Output all entries precisely.

(Beginning of MATERIAL PROVIDED)

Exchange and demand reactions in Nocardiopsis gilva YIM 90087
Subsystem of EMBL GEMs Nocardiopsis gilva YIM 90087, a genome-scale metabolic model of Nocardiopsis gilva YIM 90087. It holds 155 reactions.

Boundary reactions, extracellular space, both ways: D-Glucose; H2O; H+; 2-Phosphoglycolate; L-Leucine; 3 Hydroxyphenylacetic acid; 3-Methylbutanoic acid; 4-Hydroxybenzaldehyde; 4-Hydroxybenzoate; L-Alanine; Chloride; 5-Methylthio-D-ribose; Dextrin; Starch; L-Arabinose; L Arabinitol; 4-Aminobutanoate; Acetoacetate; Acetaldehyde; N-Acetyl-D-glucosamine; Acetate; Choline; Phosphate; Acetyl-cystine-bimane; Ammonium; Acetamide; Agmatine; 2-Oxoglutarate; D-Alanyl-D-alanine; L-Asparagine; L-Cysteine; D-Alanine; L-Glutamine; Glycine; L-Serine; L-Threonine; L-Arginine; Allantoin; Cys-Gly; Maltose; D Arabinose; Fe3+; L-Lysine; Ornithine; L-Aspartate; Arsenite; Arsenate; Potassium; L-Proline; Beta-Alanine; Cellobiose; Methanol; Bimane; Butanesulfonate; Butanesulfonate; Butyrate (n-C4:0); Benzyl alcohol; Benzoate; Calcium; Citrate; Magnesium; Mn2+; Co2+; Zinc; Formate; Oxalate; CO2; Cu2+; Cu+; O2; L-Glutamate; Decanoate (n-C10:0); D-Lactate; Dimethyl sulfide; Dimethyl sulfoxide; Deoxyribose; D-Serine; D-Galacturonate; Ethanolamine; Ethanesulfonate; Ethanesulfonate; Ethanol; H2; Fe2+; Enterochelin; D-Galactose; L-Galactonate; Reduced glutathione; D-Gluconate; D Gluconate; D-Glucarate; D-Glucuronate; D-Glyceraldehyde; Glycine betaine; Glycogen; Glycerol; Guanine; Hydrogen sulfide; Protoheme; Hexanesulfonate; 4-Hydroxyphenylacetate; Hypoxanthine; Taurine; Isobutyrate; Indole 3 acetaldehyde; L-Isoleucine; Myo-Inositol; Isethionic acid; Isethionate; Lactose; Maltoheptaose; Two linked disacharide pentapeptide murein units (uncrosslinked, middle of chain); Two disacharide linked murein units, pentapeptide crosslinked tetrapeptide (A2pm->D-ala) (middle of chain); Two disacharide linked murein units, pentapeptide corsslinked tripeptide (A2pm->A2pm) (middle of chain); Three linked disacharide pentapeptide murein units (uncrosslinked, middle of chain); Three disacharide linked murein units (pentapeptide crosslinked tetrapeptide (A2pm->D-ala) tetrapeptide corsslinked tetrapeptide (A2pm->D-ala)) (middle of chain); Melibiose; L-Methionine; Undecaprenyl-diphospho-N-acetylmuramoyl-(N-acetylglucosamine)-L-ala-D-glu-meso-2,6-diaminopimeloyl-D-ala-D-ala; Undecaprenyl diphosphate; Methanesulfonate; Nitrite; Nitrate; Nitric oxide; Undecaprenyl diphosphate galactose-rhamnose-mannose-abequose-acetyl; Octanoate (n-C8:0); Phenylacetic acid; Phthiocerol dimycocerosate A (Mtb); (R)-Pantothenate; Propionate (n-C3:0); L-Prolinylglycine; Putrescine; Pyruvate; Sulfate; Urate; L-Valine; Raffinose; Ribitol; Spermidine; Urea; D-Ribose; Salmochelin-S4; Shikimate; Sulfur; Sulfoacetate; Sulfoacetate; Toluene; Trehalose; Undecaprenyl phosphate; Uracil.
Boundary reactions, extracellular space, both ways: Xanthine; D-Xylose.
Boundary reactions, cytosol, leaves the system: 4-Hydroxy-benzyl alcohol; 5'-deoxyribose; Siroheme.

(End of MATERIAL PROVIDED)

## TASK SOLUTION
Exchange and demand reactions in Nocardiopsis gilva YIM 90087
Subsystem of EMBL GEMs Nocardiopsis gilva YIM 90087, a genome-scale metabolic model of Nocardiopsis gilva YIM 90087. It holds 155 reactions.

Boundary reactions, extracellular space, both ways: D-Glucose; H2O; H+; 2-Phosphoglycolate; L-Leucine; 3 Hydroxyphenylacetic acid; 3-Methylbutanoic acid; 4-Hydroxybenzaldehyde; 4-Hydroxybenzoate; L-Alanine; Chloride; 5-Methylthio-D-ribose; Dextrin; Starch; L-Arabinose; L Arabinitol; 4-Aminobutanoate; Acetoacetate; Acetaldehyde; N-Acetyl-D-glucosamine; Acetate; Choline; Phosphate; Acetyl-cystine-bimane; Ammonium; Acetamide; Agmatine; 2-Oxoglutarate; D-Alanyl-D-alanine; L-Asparagine; L-Cysteine; D-Alanine; L-Glutamine; Glycine; L-Serine; L-Threonine; L-Arginine; Allantoin; Cys-Gly; Maltose; D Arabinose; Fe3+; L-Lysine; Ornithine; L-Aspartate; Arsenite; Arsenate; Potassium; L-Proline; Beta-Alanine; Cellobiose; Methanol; Bimane; Butanesulfonate; Butanesulfonate; Butyrate (n-C4:0); Benzyl alcohol; Benzoate; Calcium; Citrate; Magnesium; Mn2+; Co2+; Zinc; Formate; Oxalate; CO2; Cu2+; Cu+; O2; L-Glutamate; Decanoate (n-C10:0); D-Lactate; Dimethyl sulfide; Dimethyl sulfoxide; Deoxyribose; D-Serine; D-Galacturonate; Ethanolamine; Ethanesulfonate; Ethanesulfonate; Ethanol; H2; Fe2+; Enterochelin; D-Galactose; L-Galactonate; Reduced glutathione; D-Gluconate; D Gluconate; D-Glucarate; D-Glucuronate; D-Glyceraldehyde; Glycine betaine; Glycogen; Glycerol; Guanine; Hydrogen sulfide; Protoheme; Hexanesulfonate; 4-Hydroxyphenylacetate; Hypoxanthine; Taurine; Isobutyrate; Indole 3 acetaldehyde; L-Isoleucine; Myo-Inositol; Isethionic acid; Isethionate; Lactose; Maltoheptaose; Two linked disacharide pentapeptide murein units (uncrosslinked, middle of chain); Two disacharide linked murein units, pentapeptide crosslinked tetrapeptide (A2pm->D-ala) (middle of chain); Two disacharide linked murein units, pentapeptide corsslinked tripeptide (A2pm->A2pm) (middle of chain); Three linked disacharide pentapeptide murein units (uncrosslinked, middle of chain); Three disacharide linked murein units (pentapeptide crosslinked tetrapeptide (A2pm->D-ala) tetrapeptide corsslinked tetrapeptide (A2pm->D-ala)) (middle of chain); Melibiose; L-Methionine; Undecaprenyl-diphospho-N-acetylmuramoyl-(N-acetylglucosamine)-L-ala-D-glu-meso-2,6-diaminopimeloyl-D-ala-D-ala; Undecaprenyl diphosphate; Methanesulfonate; Nitrite; Nitrate; Nitric oxide; Undecaprenyl diphosphate galactose-rhamnose-mannose-abequose-acetyl; Octanoate (n-C8:0); Phenylacetic acid; Phthiocerol dimycocerosate A (Mtb); (R)-Pantothenate; Propionate (n-C3:0); L-Prolinylglycine; Putrescine; Pyruvate; Sulfate; Urate; L-Valine; Raffinose; Ribitol; Spermidine; Urea; D-Ribose; Salmochelin-S4; Shikimate; Sulfur; Sulfoacetate; Sulfoacetate; Toluene; Trehalose; Undecaprenyl phosphate; Uracil.
Boundary reactions, extracellular space, both ways: Xanthine; D-Xylose.
Boundary reactions, cytosol, leaves the system: 4-Hydroxy-benzyl alcohol; 5'-deoxyribose; Siroheme.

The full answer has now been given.